A cultura é o que caracteriza uma nação, como sabemos brasileiros que somos nossa
nação é formada por uma comunidade de pessoas formada historicamente, com um idioma comum, habitando um território comum, com uma fisionomia espiritual que nos identifica e nos diferencia do restante do mundo. E é isso que nos faz dizer que o Socialismo será construído no Brasil a partir de nossas características específicas, e de nossa cultura.

Os dois mandatos do Presidente Lula, no que diz respeito à cultura, levaram em consideração este aspecto da vida do povo brasileiro. O ministro Gilberto Gil, com sua visão de artista e não somente de gestor cultural, teve a sensibilidade de ver que, apesar das imensas desigualdades ainda persistentes no Brasil, nosso país é “um feliz exemplo de diversidade e de encontro cultural”. E com a participação ativa de membros do PCdoB, Gil, e depois Juca Ferreira, em defesa da Cultura nacional, criaram o Programa Cultura Viva e os Pontos de Cultura, que trouxeram grande oxigenação aos movimentos culturais localizados. Quanto ao governo Dilma, no que compete à Cultura, escolheu mal sua primeira ministra, e seu governo parece muito mais preocupado com planilhas de custos. Ainda aguardamos o que será o Minc sob Marta Suplicy.

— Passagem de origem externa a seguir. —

## Pyrimidine ribonucleotide biosynthesis, UMP => UDP/UTP,CDP/CTP (module M00052, complete in this genome)
1. UMP <=> UDP. ATP + UMP <=> ADP + UDP (R00158, EC 2.7.4.22). Catalysed by uridylate kinase: pyrH (XAC1419).
2. UDP <=> UTP. ATP + UDP <=> ADP + UTP (R00156, EC 2.7.4.6). Catalysed by nucleoside-diphosphate kinase: ndk.
3. UTP => CTP. ATP + UTP + Ammonia <=> ADP + Orthophosphate + CTP (R00571, EC 6.3.4.2). Catalysed by CTP synthase: pyrG (XAC1716). Alternatively: ATP + UTP + L-Glutamine + H2O <=> ADP + Orthophosphate + CTP + L-Glutamate (R00573, EC 6.3.4.2). Catalysed by CTP synthase: pyrG.
4. CTP <=> CDP. ATP + CDP <=> ADP + CTP (R00570, EC 2.7.4.6). Catalysed by nucleoside-diphosphate kinase: ndk.

## Adenine ribonucleotide degradation, AMP => Urate (module M00958, complete in this genome)
1. AMP => IMP. Reaction R00181. No gene of this genome is placed on this step.
2. IMP => Inosine. IMP + H2O <=> Inosine + Orthophosphate (R01126, EC 3.1.3.5). Catalysed by 5'-nucleotidase: XAC1596; 5'/3'-nucleotidase: surE (XAC1725).
3. From the substrate of step 1: AMP => Adenosine. AMP + H2O <=> Adenosine + Orthophosphate (R00183, EC 3.1.3.5). Catalysed by 5'-nucleotidase: XAC1596; 5'/3'-nucleotidase: surE.
4. Adenosine => Inosine. Adenosine + H2O <=> Inosine + Ammonia (R01560, EC 3.5.4.4). Catalysed by adenosine deaminase: add (XAC0308); purine-nucleoside/S-methyl-5'-thioadenosine phosphorylase / adenosine deaminase: XAC3216.
5. Inosine <=> Hypoxanthine. Inosine + Orthophosphate <=> Hypoxanthine + alpha-D-Ribose 1-phosphate (R01863, EC 2.4.2.1). Catalysed by purine-nucleoside/S-methyl-5'-thioadenosine phosphorylase / adenosine deaminase: XAC3216.
6. Hypoxanthine => Xanthine. Hypoxanthine + NAD+ + H2O <=> Xanthine + NADH + H+ (R01768, EC 1.17.1.4). Catalysed by xanthine dehydrogenase YagR molybdenum-binding subunit: XAC1187, yagR (XAC2893); xanthine dehydrogenase YagS FAD-binding subunit: XAC1188, yagS (XAC2894); xanthine dehydrogenase YagT iron-sulfur-binding subunit: XAC1189, yagT (XAC2895).
7. Xanthine => Urate. Xanthine + NAD+ + H2O <=> Urate + NADH + H+ (R02103, EC 1.17.1.4). Catalysed by xanthine dehydrogenase YagR molybdenum-binding subunit: XAC1187, yagR; xanthine dehydrogenase YagS FAD-binding subunit: XAC1188, yagS; xanthine dehydrogenase YagT iron-sulfur-binding subunit: XAC1189, yagT.

## Adenine ribonucleotide biosynthesis, IMP => ADP,ATP (module M00049, complete in this genome)
1. IMP => N6-(1,2-Dicarboxyethyl)-AMP. GTP + IMP + L-Aspartate <=> GDP + Orthophosphate + N6-(1,2-Dicarboxyethyl)-AMP (R01135, EC 6.3.4.4). Catalysed by adenylosuccinate synthase: purA (XAC1158).
2. N6-(1,2-Dicarboxyethyl)-AMP => AMP. N6-(1,2-Dicarboxyethyl)-AMP <=> Fumarate + AMP (R01083, EC 4.3.2.2). Catalysed by adenylosuccinate lyase: purB (XAC1539).
3. AMP <=> ADP. ATP + AMP <=> 2 ADP (R00127, EC 2.7.4.3). Catalysed by adenylate kinase: adk (XAC3437).
4. ADP <=> ATP. ATP + NDP <=> ADP + Nucleoside triphosphate (R00331, EC 2.7.4.6). Catalysed by nucleoside-diphosphate kinase: ndk.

Mas aqui faço um destaque em relação ao PCdoB: mesmo com a quase ausência de propostas, por parte das direções partidárias, que orientem a atuação dos comunistas para a política cultural, hoje não se faz ou se fala em política cultural no Brasil sem contar com a participação ativa de militantes comunistas. Mesmo com muitas debilidades, ainda somos referenciais para produtores culturais, para artistas e intelectuais, como é de nossa tradição histórica. E é exatamente isso que devemos ser cada vez mais!

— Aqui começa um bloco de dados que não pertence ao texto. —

Glycine, serine, alanine, and threonine metabolism in Escherichia coli 95 0183
Subsystem of AGORA2 Escherichia coli 95 0183, a genome-scale metabolic model of Escherichia coli 95 0183, version 2.01. It holds 20 reactions and 31 genes.

reaction | equation | compartment | EC | gene rule | PMID
ASPKi: aspartate kinase, irreversible | L-aspartate + ATP -> 4-Phospho-L-aspartate + ADP | cytosol | - | 1005406.3.235.peg or 1005406.3.4966.peg or 1005406.3.5050.peg | -
ASAD: aspartate-semialdehyde dehydrogenase | L-Aspartate 4-semialdehyde + NADP+ + phosphate <-> 4-Phospho-L-aspartate + H+ + NADPH | cytosol | 1.2.1.11 | 1005406.3.4299_2.peg | -
CHOLD: choline dehydrogenase | Choline + NAD+ -> betaine aldehyde + H+ + NADH | cytosol | 1.1.1.-, 1.1.1.1 | (EC950183_RS22705 or WP_001159116.1) or (EC950183_RS22615 or EC950183_RS04270 or EC950183_RS16550 or EC950183_RS04770 or EC950183_RS00460) | -
BETALDHx: betaine-aldehyde dehydrogenase | betaine aldehyde + H2O + NAD+ -> glycine betaine + 2 H+ + NADH | cytosol | 1.2.1.8 | EC950183_RS22700 | -
BETALDHy: betaine-aldehyde dehydrogenase | betaine aldehyde + H2O + NADP+ -> glycine betaine + 2 H+ + NADPH | cytosol | 1.2.1.8 | EC950183_RS22700 | -
HSDx: homoserine dehydrogenase (NADH) | L-homoserine + NAD+ <-> L-Aspartate 4-semialdehyde + H+ + NADH | cytosol | 1.1.1.3 | 1005406.3.235_1.peg or 1005406.3.4966_1.peg | -
HSDy: homoserine dehydrogenase (NADPH) | L-homoserine + NADP+ <-> L-Aspartate 4-semialdehyde + H+ + NADPH | cytosol | 1.1.1.3 | 1005406.3.235.peg or 1005406.3.4966.peg | -
HSK: homoserine kinase | ATP + L-homoserine -> ADP + H+ + O-phosphonato-L-homoserine(2-) | cytosol | 2.7.1.39 | 1005406.3.236_6.peg | -
THRS: Threonine Synthase | H2O + O-phosphonato-L-homoserine(2-) -> phosphate + L-threonine | cytosol | 4.2.3.1 | 1005406.3.237.peg | -
THRAi: Threonine aldolase | L-threonine -> Acetaldehyde + Glycine | cytosol | - | 1005406.3.1243.peg | -
GCCa: glycine-cleavage complex | Glycine + H+ + Lipoylprotein -> S-Aminomethyldihydrolipoylprotein + CO2 | cytosol | 1.4.4.2 | EC950183_RS07855 | -
GCCb: glycine cleavage complex | S-Aminomethyldihydrolipoylprotein + 5,6,7,8-Tetrahydrofolate -> Dihydrolipolprotein + 5,10-Methylenetetrahydrofolate + Ammonium | cytosol | 2.1.2.10 | (EC950183_RS07845 and EC950183_RS07850) or (WP_001028610.1 or EC950183_RS09765) | -
GCCc: glycine-cleavage complex | Dihydrolipolprotein + NAD+ -> H+ + Lipoylprotein + NADH | cytosol | 1.8.1.4 | EC950183_RS23860 or (EC950183_RS07855 and EC950183_RS07850) or (unknown gene and EC950183_RS07850 and unknown gene) | -
GHMT2r: Glycine Hydroxymethyltransferase, Reversible | L-serine + 5,6,7,8-Tetrahydrofolate <-> Glycine + H2O + 5,10-Methylenetetrahydrofolate | cytosol | 2.1.2.1 | 1005406.3.3418.peg | -
GLYAT: glycine C-acetyltransferase | Acetyl-CoA + Glycine <-> L-2-amino-3-oxobutanoic acid + CoA | cytosol | 2.3.1.29 | 1005406.3.4593_4.peg | -
THRD: L-threonine dehydrogenase | NAD+ + L-threonine -> L-2-amino-3-oxobutanoic acid + H+ + NADH | cytosol | 1.1.1.103 | 1005406.3.4592.peg | -
THRD_L: L-Threonine Deaminase | L-threonine -> 2-Oxobutanoate + Ammonium | cytosol | 4.3.1.19 | 1005406.3.4002_2.peg or 1005406.3.4785_3.peg | -
OCSERAL: O-carbamoyl-L-serine ammonia-lyase (decarboxylating; pyruvate-forming) | H2O + H+ + O-Carbamoyl-L-serine <-> CO2 + 2 Ammonium + Pyruvate | cytosol | - | WP_000626399.1 | -
PSERT: Phosphoserine Transaminase | 3-phosphonatooxypyruvate(3-) + L-glutamate -> 2-Oxoglutarate + O-Phospho-L-serine | cytosol | 2.6.1.52 | 1005406.3.1282_2.peg | -
PSP_L: Phosphoserine Phosphatase (L-Serine) | H2O + O-Phospho-L-serine -> phosphate + L-serine | cytosol | 3.1.3.3 | 1005406.3.218_4.peg | -

Genes: 1005406.3.4299_2.peg, 1005406.3.235.peg, 1005406.3.4966.peg, 1005406.3.5050.peg, EC950183_RS22700, EC950183_RS22705, WP_001159116.1, EC950183_RS22615, EC950183_RS04270, EC950183_RS16550, EC950183_RS04770, EC950183_RS00460, EC950183_RS07855, EC950183_RS07845, EC950183_RS07850, WP_001028610.1, EC950183_RS09765, EC950183_RS23860, 1005406.3.3418.peg, 1005406.3.4593_4.peg, 1005406.3.235_1.peg, 1005406.3.4966_1.peg, 1005406.3.236_6.peg, WP_000626399.1, 1005406.3.1282_2.peg, 1005406.3.218_4.peg, 1005406.3.1243.peg, 1005406.3.4592.peg, 1005406.3.4002_2.peg, 1005406.3.4785_3.peg, 1005406.3.237.peg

O Brasil vive um novo momento de sua história. As manifestações de Junho de 2013 surgiram para dar energia nova à nossa vida política e social. As centenas de milhares de mãos que se ergueram naqueles dias – jovens em sua imensa maioria – levantaram riquíssimas e diversificadas bandeiras, inclusive anti-neoliberais como Transporte, Educação e Saúde públicos. Essa juventude que saiu pelas ruas do Brasil em centenas de milhares, não viveu a falta de liberdade da ditadura militar, não conheceu o desemprego do período FHC, que deixava milhões de jovens na mais absoluta falta de perspectiva. Eles eram crianças.

Eles cresceram sob o neoliberalismo que pregava que política é coisa suja e que todo político é ladrão. Eles deveriam viver afastados da política e dos partidos políticos. Uma parte da lição eles assimilaram. Mas a outra, de que deviam estar fora da política, foi engolida, deu indigestão, e logo eles puderam se ver dentro da engrenagem e não gostaram do que viram.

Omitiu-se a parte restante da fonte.